Glutathione metabolism in Staphylococcus aureus M0197
Subsystem of AGORA2 Staphylococcus aureus M0197, a genome-scale metabolic model of Staphylococcus aureus M0197, version 2.01. It holds 6 reactions and 4 genes.

1. (5-Glutamyl)-peptide:amino-acid 5-glutamyltransferase, EC 2.3.2.2
   L-3-Cyanoalanine + L-glutamate + H+ <=> gamma-Glutamyl-beta-cyanoalanine + H2O  (cytosol)
   Genes: SWY_RS08740

2. (5-Glutamyl)-peptide:amino-acid 5-glutamyltransferase, EC 2.3.2.2
   L-3-Cyanoalanine + L-glutamate + 2 H+ => gamma-Glutamyl-3-aminopropiononitrile + CO2 + H2O  (cytosol)
   Genes: SWY_RS08740

3. Alanyl Aminopeptidase (Cys-Gly), EC 3.4.11.1, 3.4.11.2, 3.4.11.23, 3.4.13.-, 3.4.13.18
   L-cysteinylglycine + H2O => L-cysteine + Glycine  (cytosol)
   Genes: SWY_RS17615 or SWY_RS12210 or SWY_RS15700

4. Gamma-Glutamylcysteine Synthetase, EC 6.3.2.2
   ATP + L-cysteine + L-glutamate => ADP + gamma-L-Glutamyl-L-cysteine + H+ + phosphate  (cytosol)

5. Glutathione Synthetase, EC 6.3.2.3
   ATP + gamma-L-Glutamyl-L-cysteine + Glycine => ADP + Reduced glutathione + H+ + phosphate  (cytosol)

6. Gamma-glutamyltransferase, EC 2.3.2.2
   L-cysteinylglycine + L-glutamate => Reduced glutathione + H2O  (cytosol)
   Genes: SWY_RS08740

Genes: SWY_RS08740, SWY_RS17615, SWY_RS12210, SWY_RS15700
One subsystem of iJO1366 (lolmomarchal/BMI_206_project), a genome-scale metabolic model of Escherichia coli str. K-12 substr. MG1655: 22 reactions and 24 genes.

1. Alanyl-tRNA synthetase, EC 6.1.1.7
   L-alanine + ATP(4-) + TRNA(Ala) -> L-Alanyl-tRNA(Ala) + adenosine 5'-monophosphate(2-) + diphosphate(3-)  (cytoplasm)
   Genes: alaS

2. Arginyl-tRNA synthetase, EC 6.1.1.19
   L-argininium(1+) + ATP(4-) + TRNA(Arg) -> adenosine 5'-monophosphate(2-) + L-Arginyl-tRNA(Arg) + diphosphate(3-)  (cytoplasm)
   Genes: argS

3. Asparaginyl-tRNA synthetase, EC 6.1.1.22
   L-asparagine + ATP(4-) + TRNA(Asn) -> adenosine 5'-monophosphate(2-) + L-Asparaginyl-tRNA(Asn) + diphosphate(3-)  (cytoplasm)
   Genes: asnS

4. Aspartyl-tRNA synthetase, EC 6.1.1.12
   L-aspartate(1-) + ATP(4-) + TRNA(Asp) -> adenosine 5'-monophosphate(2-) + L-Aspartyl-tRNA(Asp) + diphosphate(3-)  (cytoplasm)
   Genes: aspS

5. Cysteinyl-tRNA synthetase, EC 6.1.1.16
   ATP(4-) + L-cysteine zwitterion + TRNA(Cys) -> adenosine 5'-monophosphate(2-) + L-Cysteinyl-tRNA(Cys) + diphosphate(3-)  (cytoplasm)
   Genes: cysS

6. Glutaminyl-tRNA synthetase, EC 6.1.1.18
   ATP(4-) + L-glutamine + TRNA(Gln) -> adenosine 5'-monophosphate(2-) + L-Glutaminyl-tRNA(Gln) + diphosphate(3-)  (cytoplasm)
   Genes: glnS

7. Glycyl-tRNA synthetase, EC 6.1.1.14
   ATP(4-) + glycine + TRNA(Gly) -> adenosine 5'-monophosphate(2-) + Glycyl-tRNA(Gly) + diphosphate(3-)  (cytoplasm)
   Genes: glyS and glyQ

8. Histidyl-tRNA synthetase, EC 6.1.1.21
   ATP(4-) + L-histidine zwitterion + TRNA(His) -> adenosine 5'-monophosphate(2-) + L-Histidyl-tRNA(His) + diphosphate(3-)  (cytoplasm)
   Genes: hisS

9. Isoleucyl-tRNA synthetase, EC 6.1.1.5
   ATP(4-) + L-isoleucine zwitterion + TRNA(Ile) -> adenosine 5'-monophosphate(2-) + L-Isoleucyl-tRNA(Ile) + diphosphate(3-)  (cytoplasm)
   Genes: ileS

10. Leucyl-tRNA synthetase, EC 6.1.1.4
   ATP(4-) + L-leucine zwitterion + TRNA(Leu) -> adenosine 5'-monophosphate(2-) + L-Leucyl-tRNA(Leu) + diphosphate(3-)  (cytoplasm)
   Genes: leuS

11. Lysyl-tRNA synthetase, EC 6.1.1.6
   ATP(4-) + L-lysinium(1+) + TRNA(Lys) -> adenosine 5'-monophosphate(2-) + L-Lysine-tRNA (Lys) + diphosphate(3-)  (cytoplasm)
   Genes: lysU or lysS

12. Methionyl-tRNA synthetase, EC 6.1.1.10
   ATP(4-) + L-methionine + TRNA(Met) -> adenosine 5'-monophosphate(2-) + L-Methionyl-tRNA (Met) + diphosphate(3-)  (cytoplasm)
   Genes: metG

13. Methionyl-tRNA formyltransferase, EC 2.1.2.9
   (6R)-10-formyltetrahydrofolate(2-) + L-Methionyl-tRNA (Met) -> N-Formylmethionyl-tRNA + hydron + (6S)-5,6,7,8-tetrahydrofolate(2-)  (cytoplasm)
   Genes: fmt

14. Phenylalanyl-tRNA synthetase, EC 6.1.1.20
   ATP(4-) + L-phenylalanine zwitterion + TRNA(Phe) -> adenosine 5'-monophosphate(2-) + L-Phenylalanyl-tRNA(Phe) + diphosphate(3-)  (cytoplasm)
   Genes: pheT and pheS

15. Prolyl-tRNA synthetase, EC 6.1.1.15
   ATP(4-) + L-proline + TRNA(Pro) -> adenosine 5'-monophosphate(2-) + diphosphate(3-) + L-Prolyl-tRNA(Pro)  (cytoplasm)
   Genes: proS

16. Seryl-tRNA synthetase, EC 6.1.1.11
   ATP(4-) + L-serine + TRNA(Ser) -> adenosine 5'-monophosphate(2-) + diphosphate(3-) + L-Seryl-tRNA(Ser)  (cytoplasm)
   Genes: serS

17. Seryl-tRNA synthetase (selenocystein), EC 6.1.1.11
   ATP(4-) + L-serine + TRNA(SeCys) -> adenosine 5'-monophosphate(2-) + diphosphate(3-) + L-Seryl-tRNA(Sec)  (cytoplasm)
   Genes: serS

18. selenocysteine synthase, EC 2.9.1.1
   Selenophosphate + L-Seryl-tRNA(Sec) -> hydron + phosphate + L-Selenocysteinyl-tRNA(Sec)  (cytoplasm)
   Genes: selA

19. Threonyl-tRNA synthetase, EC 6.1.1.3
   ATP(4-) + L-threonine zwitterion + TRNA(Thr) -> adenosine 5'-monophosphate(2-) + diphosphate(3-) + L-Threonyl-tRNA(Thr)  (cytoplasm)
   Genes: thrS

20. Tryptophanyl-tRNA synthetase, EC 6.1.1.2
   ATP(4-) + TRNA(Trp) + L-tryptophan zwitterion -> adenosine 5'-monophosphate(2-) + diphosphate(3-) + L-Tryptophanyl-tRNA(Trp)  (cytoplasm)
   Genes: trpS

21. tyrosyl-tRNA synthetase, EC 6.1.1.1
   ATP(4-) + TRNA(Tyr) + L-tyrosine -> adenosine 5'-monophosphate(2-) + diphosphate(3-) + L-Tyrosyl-tRNA(Tyr)  (cytoplasm)
   Genes: tyrS

22. Valyl-tRNA synthetase, EC 6.1.1.9
   ATP(4-) + TRNA(Val) + L-valine zwitterion -> adenosine 5'-monophosphate(2-) + diphosphate(3-) + L-Valyl-tRNA(Val)  (cytoplasm)
   Genes: valS

Subsystem: tRNA Charging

Directions —
Output the lines above exactly, but only those between the line holding "4. Gamma-Glutamylcysteine Synthetase, EC" and the line holding "ATP(4-) + L-glutamine", inclusive.

Task answer —
4. Gamma-Glutamylcysteine Synthetase, EC 6.3.2.2
   ATP + L-cysteine + L-glutamate => ADP + gamma-L-Glutamyl-L-cysteine + H+ + phosphate  (cytosol)

5. Glutathione Synthetase, EC 6.3.2.3
   ATP + gamma-L-Glutamyl-L-cysteine + Glycine => ADP + Reduced glutathione + H+ + phosphate  (cytosol)

6. Gamma-glutamyltransferase, EC 2.3.2.2
   L-cysteinylglycine + L-glutamate => Reduced glutathione + H2O  (cytosol)
   Genes: SWY_RS08740

Genes: SWY_RS08740, SWY_RS17615, SWY_RS12210, SWY_RS15700
One subsystem of iJO1366 (lolmomarchal/BMI_206_project), a genome-scale metabolic model of Escherichia coli str. K-12 substr. MG1655: 22 reactions and 24 genes.

1. Alanyl-tRNA synthetase, EC 6.1.1.7
   L-alanine + ATP(4-) + TRNA(Ala) -> L-Alanyl-tRNA(Ala) + adenosine 5'-monophosphate(2-) + diphosphate(3-)  (cytoplasm)
   Genes: alaS

2. Arginyl-tRNA synthetase, EC 6.1.1.19
   L-argininium(1+) + ATP(4-) + TRNA(Arg) -> adenosine 5'-monophosphate(2-) + L-Arginyl-tRNA(Arg) + diphosphate(3-)  (cytoplasm)
   Genes: argS

3. Asparaginyl-tRNA synthetase, EC 6.1.1.22
   L-asparagine + ATP(4-) + TRNA(Asn) -> adenosine 5'-monophosphate(2-) + L-Asparaginyl-tRNA(Asn) + diphosphate(3-)  (cytoplasm)
   Genes: asnS

4. Aspartyl-tRNA synthetase, EC 6.1.1.12
   L-aspartate(1-) + ATP(4-) + TRNA(Asp) -> adenosine 5'-monophosphate(2-) + L-Aspartyl-tRNA(Asp) + diphosphate(3-)  (cytoplasm)
   Genes: aspS

5. Cysteinyl-tRNA synthetase, EC 6.1.1.16
   ATP(4-) + L-cysteine zwitterion + TRNA(Cys) -> adenosine 5'-monophosphate(2-) + L-Cysteinyl-tRNA(Cys) + diphosphate(3-)  (cytoplasm)
   Genes: cysS

6. Glutaminyl-tRNA synthetase, EC 6.1.1.18
   ATP(4-) + L-glutamine + TRNA(Gln) -> adenosine 5'-monophosphate(2-) + L-Glutaminyl-tRNA(Gln) + diphosphate(3-)  (cytoplasm)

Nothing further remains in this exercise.